Destroçou com a vida de pelo menos cinco mil pessoas entre donos e funcionários. Tão maldoso e premeditado o ato que a Varig já esperava para assumir as linhas da Panair. Depois, também divididas com a Cruzeiro do Sul.

Mamãe sumiu. Em sua última viagem, ela estaria entre Paris e o Oriente. É porque foi assim, todo mundo acabou sendo pegue de surpresa por Castelo Branco. Não havia sinal que algo aconteceria a uma das empresas mais bem-sucedidas do Brasil. Se bem, havia movimentos. Os urubus da Varig já sobrevoavam.

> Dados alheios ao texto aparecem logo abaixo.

A KEGG organism pathway
Organism: Escherichia coli K-12 C3026 (Prokaryotes > Bacteria > Enterobacteria > Escherichia)

Reaction sequence 1
1. Phosphoenolpyruvate + D-Erythrose 4-phosphate => 2-Dehydro-3-deoxy-D-arabino-heptonate 7-phosphate. Phosphoenolpyruvate + D-Erythrose 4-phosphate + H2O <=> 2-Dehydro-3-deoxy-D-arabino-heptonate 7-phosphate + Orthophosphate (R01826, EC 2.5.1.54). Catalysed by 3-deoxy-7-phosphoheptulonate synthase: C3026_03815, C3026_09760, C3026_14405.
2. 2-Dehydro-3-deoxy-D-arabino-heptonate 7-phosphate => 3-Dehydroquinate. 2-Dehydro-3-deoxy-D-arabino-heptonate 7-phosphate <=> 3-Dehydroquinate + Orthophosphate (R03083, EC 4.2.3.4). Catalysed by 3-dehydroquinate synthase: aroB (C3026_18390).
3. 3-Dehydroquinate <=> 3-Dehydroshikimate. 3-Dehydroquinate <=> 3-Dehydroshikimate + H2O (R03084, EC 4.2.1.10). Catalysed by 3-dehydroquinate dehydratase I: C3026_09695.
4. 3-Dehydroshikimate <=> Shikimate. Shikimate + NADP+ <=> 3-Dehydroshikimate + NADPH + H+ (R02413, EC 1.1.1.25, 1.1.1.282). Catalysed by shikimate dehydrogenase: C3026_17845; quinate/shikimate dehydrogenase: C3026_09690.
5. Shikimate => Shikimate 3-phosphate. ATP + Shikimate <=> ADP + Shikimate 3-phosphate (R02412, EC 2.7.1.71). Catalysed by shikimate kinase: aroL (C3026_01880), aroK (C3026_18395).
6. Shikimate 3-phosphate <=> 5-O-(1-Carboxyvinyl)-3-phosphoshikimate. Phosphoenolpyruvate + Shikimate 3-phosphate <=> Orthophosphate + 5-O-(1-Carboxyvinyl)-3-phosphoshikimate (R03460, EC 2.5.1.19). Catalysed by 3-phosphoshikimate 1-carboxyvinyltransferase: C3026_05600.
7. 5-O-(1-Carboxyvinyl)-3-phosphoshikimate => Chorismate. 5-O-(1-Carboxyvinyl)-3-phosphoshikimate <=> Chorismate + Orthophosphate (R01714, EC 4.2.3.5). Catalysed by chorismate synthase: C3026_12975.

Reaction sequence 2
1. Chorismate => Anthranilate. Chorismate + Ammonia <=> Anthranilate + Pyruvate + H2O (R00985, EC 4.1.3.27). Catalysed by anthranilate synthase component I: C3026_07415; anthranilate synthase/phosphoribosyltransferase: C3026_07410. Alternatively: Chorismate + L-Glutamine <=> Anthranilate + Pyruvate + L-Glutamate (R00986, EC 4.1.3.27). Catalysed by anthranilate synthase component I: C3026_07415; anthranilate synthase/phosphoribosyltransferase: C3026_07410.
2. Anthranilate <=> N-(5-Phospho-D-ribosyl)anthranilate. N-(5-Phospho-D-ribosyl)anthranilate + Diphosphate <=> Anthranilate + 5-Phospho-alpha-D-ribose 1-diphosphate (R01073, EC 2.4.2.18). Catalysed by anthranilate synthase/phosphoribosyltransferase: C3026_07410.
3. N-(5-Phospho-D-ribosyl)anthranilate <=> 1-(2-Carboxyphenylamino)-1-deoxy-D-ribulose 5-phosphate (R03509, EC 5.3.1.24). Catalysed by indole-3-glycerol phosphate synthase / phosphoribosylanthranilate isomerase: C3026_07405.
4. 1-(2-Carboxyphenylamino)-1-deoxy-D-ribulose 5-phosphate <=> Indoleglycerol phosphate. 1-(2-Carboxyphenylamino)-1-deoxy-D-ribulose 5-phosphate <=> Indoleglycerol phosphate + CO2 + H2O (R03508, EC 4.1.1.48). Catalysed by indole-3-glycerol phosphate synthase / phosphoribosylanthranilate isomerase: C3026_07405.
5. Indoleglycerol phosphate <=> L-Tryptophan. L-Serine + Indoleglycerol phosphate <=> L-Tryptophan + D-Glyceraldehyde 3-phosphate + H2O (R02722, EC 4.2.1.20). Catalysed by tryptophan synthase alpha chain: C3026_07395; tryptophan synthase beta chain: C3026_07400.

Reaction sequence 3
1. Chorismate <=> Prephenate (R01715, EC 5.4.99.5). Catalysed by chorismate mutase / prephenate dehydratase: pheA (C3026_14395); chorismate mutase / prephenate dehydrogenase: tyrA (C3026_14400).
2. Prephenate => Phenylpyruvate. Prephenate <=> Phenylpyruvate + H2O + CO2 (R01373, EC 4.2.1.51). Catalysed by chorismate mutase / prephenate dehydratase: pheA.
3. Phenylpyruvate <=> L-Phenylalanine. L-Phenylalanine + 2-Oxoglutarate <=> Phenylpyruvate + L-Glutamate (R00694, EC 2.6.1.1, 2.6.1.57, 2.6.1.9). Catalysed by aspartate aminotransferase: C3026_05700; histidinol-phosphate aminotransferase: C3026_11395; aromatic-amino-acid transaminase: C3026_21905.

Reaction sequence 4
1. Chorismate <=> Prephenate. Reaction R01715 (pheA, tyrA), as in step 1 of reaction sequence 3.
2. Prephenate <=> 3-(4-Hydroxyphenyl)pyruvate. Prephenate + NAD+ <=> 3-(4-Hydroxyphenyl)pyruvate + CO2 + NADH + H+ (R01728, EC 1.3.1.12). Catalysed by chorismate mutase / prephenate dehydrogenase: tyrA.
3. 3-(4-Hydroxyphenyl)pyruvate <=> L-Tyrosine. L-Tyrosine + 2-Oxoglutarate <=> 3-(4-Hydroxyphenyl)pyruvate + L-Glutamate (R00734, EC 2.6.1.1, 2.6.1.57, 2.6.1.9). Catalysed by aspartate aminotransferase: C3026_05700; histidinol-phosphate aminotransferase: C3026_11395; aromatic-amino-acid transaminase: C3026_21905.

Further reactions
* Prephenate => L-Arogenate. Oxaloacetate + L-Arogenate <=> L-Aspartate + Prephenate (R01731, EC 2.6.1.57). Catalysed by aromatic-amino-acid transaminase: C3026_21905.
* L-Arogenate => L-Phenylalanine. L-Arogenate <=> L-Phenylalanine + H2O + CO2 (R00691, EC 4.2.1.51). Catalysed by chorismate mutase / prephenate dehydratase: pheA.
* Shikimate <=> 3-Dehydroshikimate. Shikimate + NAD+ <=> 3-Dehydroshikimate + NADH + H+ (R06847, EC 1.1.1.282). Catalysed by quinate/shikimate dehydrogenase: C3026_09690.
* Indoleglycerol phosphate <=> Indole. Indoleglycerol phosphate <=> Indole + D-Glyceraldehyde 3-phosphate (R02340, EC 4.2.1.20). Catalysed by tryptophan synthase alpha chain: C3026_07395; tryptophan synthase beta chain: C3026_07400.
* Indole => L-Tryptophan. L-Serine + Indole <=> L-Tryptophan + H2O (R00674, EC 4.2.1.20). Catalysed by tryptophan synthase alpha chain: C3026_07395; tryptophan synthase beta chain: C3026_07400.
* Quinate <=> 3-Dehydroquinate. Quinate + NAD+ <=> 3-Dehydroquinate + NADH + H+ (R01872, EC 1.1.1.282). Catalysed by quinate/shikimate dehydrogenase: C3026_09690.
* Quinate <=> 3-Dehydroquinate. Quinate + NADP+ <=> 3-Dehydroquinate + NADPH + H+ (R06846, EC 1.1.1.282). Catalysed by quinate/shikimate dehydrogenase: C3026_09690.

Name of this pathway: Phenylalanine, tyrosine and tryptophan biosynthesis - Escherichia coli K-12 C3026
KEGG pathway ecoc00400
Class: Metabolism > Amino acid metabolism

Modules complete in this genome
* Shikimate pathway, phosphoenolpyruvate + erythrose-4P => chorismate (M00022)
* Tryptophan biosynthesis, chorismate => tryptophan (M00023)
* Phenylalanine biosynthesis, chorismate => phenylpyruvate => phenylalanine (M00024)
* Tyrosine biosynthesis, chorismate => HPP => tyrosine (M00025)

No dia 10 de fevereiro de 1965, quem estava no caminho do aeroporto para embarcar ouviu no rádio que a Panair do Brasil tinha sido tomada pelos milicos. Mas ficou sem entender e, mesmo assim, foram trabalhar.

Mas não havia mais voos. Tudo cancelado e aviões confiscados. O serviço burocrático estava interrompido. O pior, é que a Panair do Brasil era tão aplumada que revisava, inclusive, os motores de aviões da FAB. Veja a imbecilidade dos generais e brigadeiros.

O tal Eduardo Gomes, na época ministro da Aeronáutica, acabou ocupando a fábrica de motores e ainda pressionando um juiz para arrebentar de vez com a empresa de Celso da Rocha Miranda e Mário Wallace Simonsen.

Mamãe desapareceu nessa nuvem de terror. Nunca ninguém me contou o que aconteceu com ela. Não há fotos, não há documentos, não há cartas... Até compreendo. Por muito tempo foi proibido ter saudades lá em casa.

Pode ser delírio da covid-19, a história de hoje. Aliás, nem fiz o teste porque não tem suficiente pra todo mundo. E, se tivesse feito, provavelmente não teria saído o resultado. Pode ser H1N1, Zica, Chikungunya, dengue pela terceira vez, coronavírus... O que importa, mesmo?

A vontade que tenho, aqui do 14º andar, é que o avião fantasma da Panair do Brasil parasse rente a varanda e me levasse em suas asas. E, por tempos, achava que Elis Regina conheceu minha mãe e que Milton havia feito a música pra em memória da aeromoça negra.